*** MATERIAL FOR THIS TASK ***

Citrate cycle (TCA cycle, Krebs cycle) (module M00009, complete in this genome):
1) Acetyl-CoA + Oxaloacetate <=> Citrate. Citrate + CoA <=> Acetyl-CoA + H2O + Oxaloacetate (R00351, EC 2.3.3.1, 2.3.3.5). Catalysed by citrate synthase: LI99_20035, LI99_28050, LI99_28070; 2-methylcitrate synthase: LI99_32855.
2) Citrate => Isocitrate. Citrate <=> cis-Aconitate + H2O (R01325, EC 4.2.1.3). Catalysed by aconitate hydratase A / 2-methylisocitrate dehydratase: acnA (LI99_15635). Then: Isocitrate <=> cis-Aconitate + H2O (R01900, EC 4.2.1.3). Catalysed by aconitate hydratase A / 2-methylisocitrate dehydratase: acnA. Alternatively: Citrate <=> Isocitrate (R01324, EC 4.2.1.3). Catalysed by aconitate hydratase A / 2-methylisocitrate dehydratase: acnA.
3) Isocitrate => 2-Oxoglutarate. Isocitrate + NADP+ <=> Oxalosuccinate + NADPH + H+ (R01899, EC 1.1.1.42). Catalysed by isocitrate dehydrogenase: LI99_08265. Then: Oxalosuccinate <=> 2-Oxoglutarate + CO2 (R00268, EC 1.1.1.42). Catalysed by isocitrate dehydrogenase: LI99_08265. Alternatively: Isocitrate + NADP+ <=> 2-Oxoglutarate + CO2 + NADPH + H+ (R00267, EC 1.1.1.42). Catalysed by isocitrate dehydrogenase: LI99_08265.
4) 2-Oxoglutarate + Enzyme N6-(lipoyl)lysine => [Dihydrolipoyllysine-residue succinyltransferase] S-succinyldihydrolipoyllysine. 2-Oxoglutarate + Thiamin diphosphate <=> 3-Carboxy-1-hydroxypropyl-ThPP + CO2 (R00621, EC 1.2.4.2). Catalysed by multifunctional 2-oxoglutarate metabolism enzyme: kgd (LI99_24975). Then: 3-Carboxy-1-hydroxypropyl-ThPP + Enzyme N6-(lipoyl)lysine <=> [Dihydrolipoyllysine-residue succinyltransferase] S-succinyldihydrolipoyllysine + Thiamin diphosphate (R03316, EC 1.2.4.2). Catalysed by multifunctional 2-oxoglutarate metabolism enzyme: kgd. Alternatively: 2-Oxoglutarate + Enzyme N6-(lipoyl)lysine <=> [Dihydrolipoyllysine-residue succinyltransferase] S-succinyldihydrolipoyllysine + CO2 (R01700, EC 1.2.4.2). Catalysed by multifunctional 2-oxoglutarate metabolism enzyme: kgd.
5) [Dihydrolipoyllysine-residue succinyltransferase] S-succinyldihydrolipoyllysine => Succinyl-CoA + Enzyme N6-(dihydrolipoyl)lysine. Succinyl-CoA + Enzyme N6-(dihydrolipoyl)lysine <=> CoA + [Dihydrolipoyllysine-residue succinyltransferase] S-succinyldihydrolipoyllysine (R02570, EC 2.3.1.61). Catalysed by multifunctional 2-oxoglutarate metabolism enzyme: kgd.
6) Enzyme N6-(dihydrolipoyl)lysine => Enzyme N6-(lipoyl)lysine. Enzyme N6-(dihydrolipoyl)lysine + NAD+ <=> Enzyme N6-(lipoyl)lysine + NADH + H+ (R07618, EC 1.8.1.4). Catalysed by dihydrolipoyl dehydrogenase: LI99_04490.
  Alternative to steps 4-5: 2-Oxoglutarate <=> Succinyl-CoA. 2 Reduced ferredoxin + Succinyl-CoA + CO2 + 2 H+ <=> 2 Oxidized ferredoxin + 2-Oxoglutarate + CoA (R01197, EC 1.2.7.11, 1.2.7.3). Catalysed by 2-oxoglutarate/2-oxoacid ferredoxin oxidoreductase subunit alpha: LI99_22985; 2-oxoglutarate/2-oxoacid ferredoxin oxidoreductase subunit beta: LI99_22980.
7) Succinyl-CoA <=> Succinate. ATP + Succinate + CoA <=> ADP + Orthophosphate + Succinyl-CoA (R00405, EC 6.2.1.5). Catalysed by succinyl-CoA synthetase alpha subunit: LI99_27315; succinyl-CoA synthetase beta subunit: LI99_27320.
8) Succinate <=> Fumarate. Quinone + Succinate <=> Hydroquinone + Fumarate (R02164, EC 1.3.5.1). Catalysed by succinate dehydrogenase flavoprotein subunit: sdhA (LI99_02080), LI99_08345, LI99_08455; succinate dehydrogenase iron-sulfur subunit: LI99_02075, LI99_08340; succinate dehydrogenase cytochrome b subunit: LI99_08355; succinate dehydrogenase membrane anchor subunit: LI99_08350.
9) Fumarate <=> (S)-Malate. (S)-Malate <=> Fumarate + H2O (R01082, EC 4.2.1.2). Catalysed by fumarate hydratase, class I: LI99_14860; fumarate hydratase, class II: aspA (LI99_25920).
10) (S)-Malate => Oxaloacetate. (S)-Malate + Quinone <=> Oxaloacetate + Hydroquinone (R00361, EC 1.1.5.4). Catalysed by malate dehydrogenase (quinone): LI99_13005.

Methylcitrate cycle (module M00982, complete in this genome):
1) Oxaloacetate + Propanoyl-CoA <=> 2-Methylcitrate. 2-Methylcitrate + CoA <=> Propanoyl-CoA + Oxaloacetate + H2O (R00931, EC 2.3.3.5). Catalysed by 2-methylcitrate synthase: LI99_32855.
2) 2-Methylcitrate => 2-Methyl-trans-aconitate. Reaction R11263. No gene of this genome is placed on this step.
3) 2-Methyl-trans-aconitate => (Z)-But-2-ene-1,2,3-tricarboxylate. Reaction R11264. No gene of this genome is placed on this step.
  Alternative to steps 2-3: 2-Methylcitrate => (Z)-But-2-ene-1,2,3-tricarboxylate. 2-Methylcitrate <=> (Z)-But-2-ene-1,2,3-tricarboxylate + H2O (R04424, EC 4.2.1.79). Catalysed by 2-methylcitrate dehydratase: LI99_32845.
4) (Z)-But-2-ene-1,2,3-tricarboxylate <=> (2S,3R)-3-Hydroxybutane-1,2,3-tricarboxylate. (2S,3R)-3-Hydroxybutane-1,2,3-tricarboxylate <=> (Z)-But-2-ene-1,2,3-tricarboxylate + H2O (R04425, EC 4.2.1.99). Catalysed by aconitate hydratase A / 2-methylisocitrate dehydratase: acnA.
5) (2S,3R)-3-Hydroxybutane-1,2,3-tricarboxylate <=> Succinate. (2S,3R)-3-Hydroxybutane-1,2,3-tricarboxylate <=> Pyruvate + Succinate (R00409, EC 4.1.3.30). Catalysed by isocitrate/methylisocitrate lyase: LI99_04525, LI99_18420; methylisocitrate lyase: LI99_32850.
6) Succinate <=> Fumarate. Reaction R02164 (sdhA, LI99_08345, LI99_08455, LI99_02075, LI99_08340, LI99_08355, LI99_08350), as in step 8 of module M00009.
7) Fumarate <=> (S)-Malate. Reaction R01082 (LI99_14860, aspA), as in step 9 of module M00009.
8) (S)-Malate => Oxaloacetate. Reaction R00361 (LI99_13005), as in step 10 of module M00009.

*** End of MATERIAL FOR THIS TASK ***
*** MATERIAL FOR THIS TASK ***

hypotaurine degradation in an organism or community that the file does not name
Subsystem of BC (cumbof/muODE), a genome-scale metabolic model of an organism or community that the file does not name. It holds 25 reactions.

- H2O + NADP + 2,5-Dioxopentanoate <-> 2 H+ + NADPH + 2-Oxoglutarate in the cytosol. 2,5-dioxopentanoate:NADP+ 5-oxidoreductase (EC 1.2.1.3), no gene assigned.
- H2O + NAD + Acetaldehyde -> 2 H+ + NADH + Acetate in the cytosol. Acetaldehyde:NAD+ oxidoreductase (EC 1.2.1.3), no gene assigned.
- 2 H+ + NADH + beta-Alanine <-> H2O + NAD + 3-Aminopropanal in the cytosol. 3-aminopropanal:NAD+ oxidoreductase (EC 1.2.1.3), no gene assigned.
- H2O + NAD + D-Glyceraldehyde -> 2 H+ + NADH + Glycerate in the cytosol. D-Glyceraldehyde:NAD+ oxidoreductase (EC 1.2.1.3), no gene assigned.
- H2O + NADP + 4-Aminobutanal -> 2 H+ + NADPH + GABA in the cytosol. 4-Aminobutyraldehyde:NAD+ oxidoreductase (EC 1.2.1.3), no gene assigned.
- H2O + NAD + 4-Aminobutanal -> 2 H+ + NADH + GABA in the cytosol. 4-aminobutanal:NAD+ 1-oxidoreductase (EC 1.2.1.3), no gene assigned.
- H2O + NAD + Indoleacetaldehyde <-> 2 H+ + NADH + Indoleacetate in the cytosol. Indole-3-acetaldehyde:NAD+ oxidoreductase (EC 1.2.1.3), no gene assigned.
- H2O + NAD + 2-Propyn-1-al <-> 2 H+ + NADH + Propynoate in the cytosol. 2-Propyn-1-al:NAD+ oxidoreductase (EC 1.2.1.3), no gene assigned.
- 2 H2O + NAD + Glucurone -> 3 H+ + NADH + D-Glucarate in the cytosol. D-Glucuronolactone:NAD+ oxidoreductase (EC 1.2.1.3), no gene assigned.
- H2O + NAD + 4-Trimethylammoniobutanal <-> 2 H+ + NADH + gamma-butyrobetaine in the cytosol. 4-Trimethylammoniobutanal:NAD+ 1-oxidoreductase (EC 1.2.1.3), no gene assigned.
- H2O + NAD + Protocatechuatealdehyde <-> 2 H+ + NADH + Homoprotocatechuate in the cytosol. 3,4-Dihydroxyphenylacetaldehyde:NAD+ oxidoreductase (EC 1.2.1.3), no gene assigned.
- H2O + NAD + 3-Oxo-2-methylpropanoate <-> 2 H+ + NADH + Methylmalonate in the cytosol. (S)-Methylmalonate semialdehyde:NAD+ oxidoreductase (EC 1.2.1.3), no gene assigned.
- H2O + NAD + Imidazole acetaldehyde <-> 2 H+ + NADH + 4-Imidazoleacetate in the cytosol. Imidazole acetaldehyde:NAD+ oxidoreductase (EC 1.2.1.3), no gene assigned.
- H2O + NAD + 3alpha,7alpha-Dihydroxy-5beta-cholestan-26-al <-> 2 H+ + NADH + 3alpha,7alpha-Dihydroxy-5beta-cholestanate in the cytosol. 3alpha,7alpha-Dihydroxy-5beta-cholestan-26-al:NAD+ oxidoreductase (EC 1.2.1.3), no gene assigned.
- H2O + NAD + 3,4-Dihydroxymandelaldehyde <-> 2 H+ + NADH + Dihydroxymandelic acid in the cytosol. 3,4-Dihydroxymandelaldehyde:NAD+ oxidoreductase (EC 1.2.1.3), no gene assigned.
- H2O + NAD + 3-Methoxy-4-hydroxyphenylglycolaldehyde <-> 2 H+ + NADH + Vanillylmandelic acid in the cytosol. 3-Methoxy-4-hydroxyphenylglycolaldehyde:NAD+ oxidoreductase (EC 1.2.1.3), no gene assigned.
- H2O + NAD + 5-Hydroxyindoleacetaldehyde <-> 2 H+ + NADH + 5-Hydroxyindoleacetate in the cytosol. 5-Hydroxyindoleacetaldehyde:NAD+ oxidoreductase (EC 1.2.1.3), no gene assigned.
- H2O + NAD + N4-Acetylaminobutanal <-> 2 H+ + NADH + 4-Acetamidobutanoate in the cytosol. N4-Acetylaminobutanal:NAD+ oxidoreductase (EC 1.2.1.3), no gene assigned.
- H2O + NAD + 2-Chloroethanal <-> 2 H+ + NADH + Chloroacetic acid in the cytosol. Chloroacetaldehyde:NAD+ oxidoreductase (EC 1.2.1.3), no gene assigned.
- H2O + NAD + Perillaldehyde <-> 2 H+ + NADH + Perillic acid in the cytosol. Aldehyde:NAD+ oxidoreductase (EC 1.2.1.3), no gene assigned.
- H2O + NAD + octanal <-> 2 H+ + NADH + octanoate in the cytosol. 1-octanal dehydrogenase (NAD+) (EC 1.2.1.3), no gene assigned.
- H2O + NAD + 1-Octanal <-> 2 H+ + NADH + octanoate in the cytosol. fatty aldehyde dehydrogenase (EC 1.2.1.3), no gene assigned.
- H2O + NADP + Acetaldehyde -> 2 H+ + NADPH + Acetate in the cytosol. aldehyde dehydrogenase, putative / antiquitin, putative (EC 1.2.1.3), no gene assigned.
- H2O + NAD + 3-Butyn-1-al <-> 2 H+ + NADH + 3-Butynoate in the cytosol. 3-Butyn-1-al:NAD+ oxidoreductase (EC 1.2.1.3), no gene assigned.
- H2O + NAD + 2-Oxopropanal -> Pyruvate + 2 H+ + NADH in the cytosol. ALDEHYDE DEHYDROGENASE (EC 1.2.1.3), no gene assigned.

*** End of MATERIAL FOR THIS TASK ***
*** MATERIAL FOR THIS TASK ***

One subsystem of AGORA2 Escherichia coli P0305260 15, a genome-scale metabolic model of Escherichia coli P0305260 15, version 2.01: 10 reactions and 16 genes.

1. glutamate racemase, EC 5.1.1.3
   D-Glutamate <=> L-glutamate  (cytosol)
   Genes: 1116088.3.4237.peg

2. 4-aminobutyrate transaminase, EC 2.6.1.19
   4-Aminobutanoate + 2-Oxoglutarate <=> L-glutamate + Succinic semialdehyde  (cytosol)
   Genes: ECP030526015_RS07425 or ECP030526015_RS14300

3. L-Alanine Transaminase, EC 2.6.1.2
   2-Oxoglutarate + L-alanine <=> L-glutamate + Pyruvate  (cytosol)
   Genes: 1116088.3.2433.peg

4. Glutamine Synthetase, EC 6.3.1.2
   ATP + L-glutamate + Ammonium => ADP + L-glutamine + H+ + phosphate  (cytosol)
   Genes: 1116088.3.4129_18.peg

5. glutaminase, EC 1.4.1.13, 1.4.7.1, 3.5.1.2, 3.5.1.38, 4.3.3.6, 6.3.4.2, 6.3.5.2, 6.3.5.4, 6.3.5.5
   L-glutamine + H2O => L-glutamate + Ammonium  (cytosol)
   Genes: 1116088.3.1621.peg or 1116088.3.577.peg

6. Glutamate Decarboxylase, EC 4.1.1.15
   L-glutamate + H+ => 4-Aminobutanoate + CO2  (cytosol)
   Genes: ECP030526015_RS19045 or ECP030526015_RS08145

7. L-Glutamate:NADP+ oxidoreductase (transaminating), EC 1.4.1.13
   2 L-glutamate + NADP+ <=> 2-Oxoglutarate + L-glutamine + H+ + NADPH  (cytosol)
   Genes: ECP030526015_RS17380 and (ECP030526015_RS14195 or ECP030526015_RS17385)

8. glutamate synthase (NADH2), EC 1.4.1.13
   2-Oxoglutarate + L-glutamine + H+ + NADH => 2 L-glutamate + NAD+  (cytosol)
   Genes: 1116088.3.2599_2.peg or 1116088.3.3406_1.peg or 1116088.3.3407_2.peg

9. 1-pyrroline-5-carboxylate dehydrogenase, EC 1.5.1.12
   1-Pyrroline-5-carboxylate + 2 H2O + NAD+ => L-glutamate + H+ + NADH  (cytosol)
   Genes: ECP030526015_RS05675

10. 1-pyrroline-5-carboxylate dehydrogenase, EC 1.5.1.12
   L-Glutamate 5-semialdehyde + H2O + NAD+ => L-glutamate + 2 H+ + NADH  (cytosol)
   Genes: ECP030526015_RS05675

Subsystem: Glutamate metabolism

*** End of MATERIAL FOR THIS TASK ***

TASK DESCRIPTION> Among the entries above, the lines between the ones containing "Citrate cycle (TCA" and "1) Acetyl-CoA +", inclusive, are to be transcribed exactly. No other line is to be given.

SOLUTION TO THIS EXERCISE>
Citrate cycle (TCA cycle, Krebs cycle) (module M00009, complete in this genome):
1) Acetyl-CoA + Oxaloacetate <=> Citrate. Citrate + CoA <=> Acetyl-CoA + H2O + Oxaloacetate (R00351, EC 2.3.3.1, 2.3.3.5). Catalysed by citrate synthase: LI99_20035, LI99_28050, LI99_28070; 2-methylcitrate synthase: LI99_32855.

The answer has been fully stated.